Add a SPICE directive (far-right icon on the icon bar) that looks something
like this:

K L1 L2 0.8

or some other amount of coupling between 0.0 and 1.0. My guess is that an
air-wound coil with a tap has a fair amount less than ideal coupling.

Andy

For the most part you need to add little inductors in series with each
component. There is no parameter or something similar that adds an
inductance everywhere.

Capacitors in LTspice do have an "equivalent series inductance".
(Right-click on the capacitor.) The inductance remains hidden on the
schematic.

For resistors, if you don't mind messing up the schematic a bit, you can
use an inductor to represent a resistor with series inductance, by entering
the resistance value as the "series resistance". Unfortunately the
resistance doesn't show up on the schematic. (Annotate your schematic
well.)

People can go overboard by adding stray inductance and stray capacitance
everywhere possible. You might not want to do that. You probably only
need to add it in a few places. Also, components have two leads, but the
two lead inductors are in series with one another so you only need one
inductor per component, not two.

If all you are trying to do is simulate this circuit to see how it
simulates (and not trying to replicate an actual circuit on the bench),
then one might argue that you do not need to bother at all, with all the
stray inductors. For the most part, the circuit SHOULD work without them.

It is a lot of work for a simple simulation. In my opinion it's a little challenge to receive a good result. So I will test it.

The biggest exception being that silvered wire.

I calculated and added a inductor as an alternative for the wire and it generates a first maximum in the frequency simulation. Maybe one third of the original.

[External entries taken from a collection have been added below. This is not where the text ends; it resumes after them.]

HNF4G (hepatocyte nuclear factor 4 gamma)
Homo sapiens, ChEA3 tissue library, lung

Content: genes co-expressed with the factor in samples of this tissue

Co-expressed genes (300):
ZNF587B, PSMB7, BRCA1, POLR3K, B3GALT5, RPL7, SEC61G, RP11-820K3.3, UROS, NEDD8-MDP1, RP11-1109M24.13, RP4-796I17.5, RHBG, UNGP1, MTND2P24, CHMP4C, STEEP1, TPD52, POLR2M, SERBP1P1, DNAAF10, COPS5, MTHFR, APEX2, TBK1,
PLS1, SYT17, TMC7, XRN2, NUFIP1, BIVM, CCNP, WDR59, FANCE, APELA, PSPH, SLC37A3, CD2AP, LANCL2, MTCO1P53, SLC25A41, NAP1L6P, DNAJC22, PIP4K2C, EGFR, ATP6V1C1, VOPP1, TBC1D20, FAIM, MRPS28,
NRIP1, UPB1, MED15P9, NPAP1P2, DNAAF5, NETO2, RUSC1, CDK4, TBC1D30, ADSL, NICN1, RP11-758M4.3, MCCC2, RPL7P9, MAP3K9, ZNF577, GALNT9, TOM1L1, SUN3, GNPNAT1, MRPS17, DSG2, ASPH, SLC35F2, DNAJC7,
MRPS7, MRPL48, CRIPTO, CCT6A, HEATR4, DDX50P1, GEMIN6, MET, HES2, NUDT6, SGK2, SLC10A5, UNC93A, RSL1D1, BZW2, PSMB5, RPE65, AGR2, RP11-1109M24.14, DNAJC12, NRK, OR10V3P, AK4, ZNF101, CLDN12,
TRNP1, DPY19L1, RPF2, TOX3, PPA2, CTD-2192J16.17, L3MBTL4, TMX2, BHMT2, CLDN19, UMPS, MRPL58, DEPDC1, ZNF232, GGCT, DGCR8, PHKA1, TIMCC, OS9, FBXO46, RP11-568A7.1, AC113404.1, POF1B, PRKXP1, PAWR,
EXO5, GALNT7, RPE, NAA15, WDR73, ARFGEF1, EFCAB5, PDHX, TSR1, CASQ1, ASCC3, FAM50A, F8A1, PGAM5, ANKRD26, CEP250, AZIN1, ATP5MF, GOLM1, FER1L4, ZBP1, CHD7, CYCSP6, TMEM92, CNGA1,
INAVA, KCNAB3, CSTF2, CEP89, EIF6, TMT1B, MALSU1, PNPO, SHOC1, CRYGS, EPS8L3, CTD-2528L19.3, COQ4, PTCD2, MSRB2, PALM, DARS2, HOOK1, ZNF575, RP1-217P22.2, ERO1A, RP11-407N17.3, PLEKHG3, STAG3L4, SORD,
MRPS35, GNS, TIGD7, JPT1, EIF2S3, JPT2, F2RL1, MSL3B, SH3RF2, HAVCR1, GINS1, CDH17, NUP62CL, DDX56, MRPL19, RP11-637O19.3, BCL2L15, CHCHD2, RHPN2, ZNG1F, XAGE1A, NDC1, RP11-457K10.2, MRPL21, TRIM6,
MIS18A, BRI3BP, PAPOLA, PRR11, AIFM1, EIF1AD, VAX1, RP11-428G5.7, CEP135, SLC44A5, RFC2, ANOS2P, ECT2, SNX5, C19orf47, PPM1H, MRPL53, EXOSC5, GAD1, SHCBP1, ZNF772, SERBP1, STEAP1, RP4-595K12.2, XRCC4,
PHB1, MRM3, AJUBA, COX19, NME1, TCEA1, PCDHA11, AATF, SLC38A6, NTAQ1, PNISR, PNO1, XAGE1B, MRPL45, CCDC28A-AS1, HIF1A, ATP5MC1, PRMT3, TOP2A, BAIAP2L1, ABCE1, PTK6, EIF3B, LGR4, FAM199X,
RPL35P8, PSMG3, TUBB4A, SLC25A5, UBE2W, SVOP, HIBCH, UTP25, KLHL23, TSPAN6, BMAL2, NIFK, MTREX, RPP30, RP11-542C16.2, FRMD5, ATP5MJ, SH3GL1, CEP72, CENPI, TIMM10, KRT80, WDR12, SLC3A1, PSMC4,
SLC25A39, TIMM17A, RLIM, PGM2, MTIF2, UGDH, HIBADH, ABC7-481722F1.1, STAU2, CCZ1B, DDX10, NOP16, DHODH, ATF4P1, ATF4P2, AVL9, HMMR, SLC39A11, EPB41L4B, TM4SF18, INTS8, CCT2, THOC3, PCDH11Y, SMIM15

Something is wrong with that. The frequency should depend on the
capacitance at that node (top of BB105 to ground). If it doesn't, then the
oscillator transistor (the one on the left) isn't oscillating; the
amplifying transistor (the one on the right) is. I think the oscillation
in the left transistor happens because of feedback internal to the
transistor, because no added feedback is shown on the schematic. This
means that exactly what happens in simulation, is strongly dependent on the
device models used for the transistors.

Do you think I used the wrong models or the setup of my circuit is wrong?

Are the two halves also coupled, with a K ?

No they are not. I thought if it is a coil with tap I can separate it without using this. On the first hand I don't know how to use it. And on the second I thougt, if it's ideal conducting the K doesn't matter.

Is it possible to assign the induction separate to the leads or do I have
to integrate inductors to every single lead?

For the most part you need to add little inductors in series with each
component. There is no parameter or something similar that adds an
inductance everywhere.

Capacitors in LTspice do have an "equivalent series inductance".
(Right-click on the capacitor.) The inductance remains hidden on the
schematic.

For resistors, if you don't mind messing up the schematic a bit, you can
use an inductor to represent a resistor with series inductance, by entering
the resistance value as the "series resistance". Unfortunately the
resistance doesn't show up on the schematic. (Annotate your schematic
well.)

People can go overboard by adding stray inductance and stray capacitance
everywhere possible. You might not want to do that. You probably only
need to add it in a few places. Also, components have two leads, but the
two lead inductors are in series with one another so you only need one
inductor per component, not two.

If all you are trying to do is simulate this circuit to see how it
simulates (and not trying to replicate an actual circuit on the bench),
then one might argue that you do not need to bother at all, with all the
stray inductors. For the most part, the circuit SHOULD work without them.
The biggest exception being that silvered wire. Inductances on the
transistor leads might also be important for proper operation (I'm only
guessing here).

Regards,
Andy

Okay, thank you.
I am absolutely confused how to handle this problem. :)
The best way to find an answer is to ask my professor what he wants.

He gave me this circuit and said: as a training you have to simulate this first.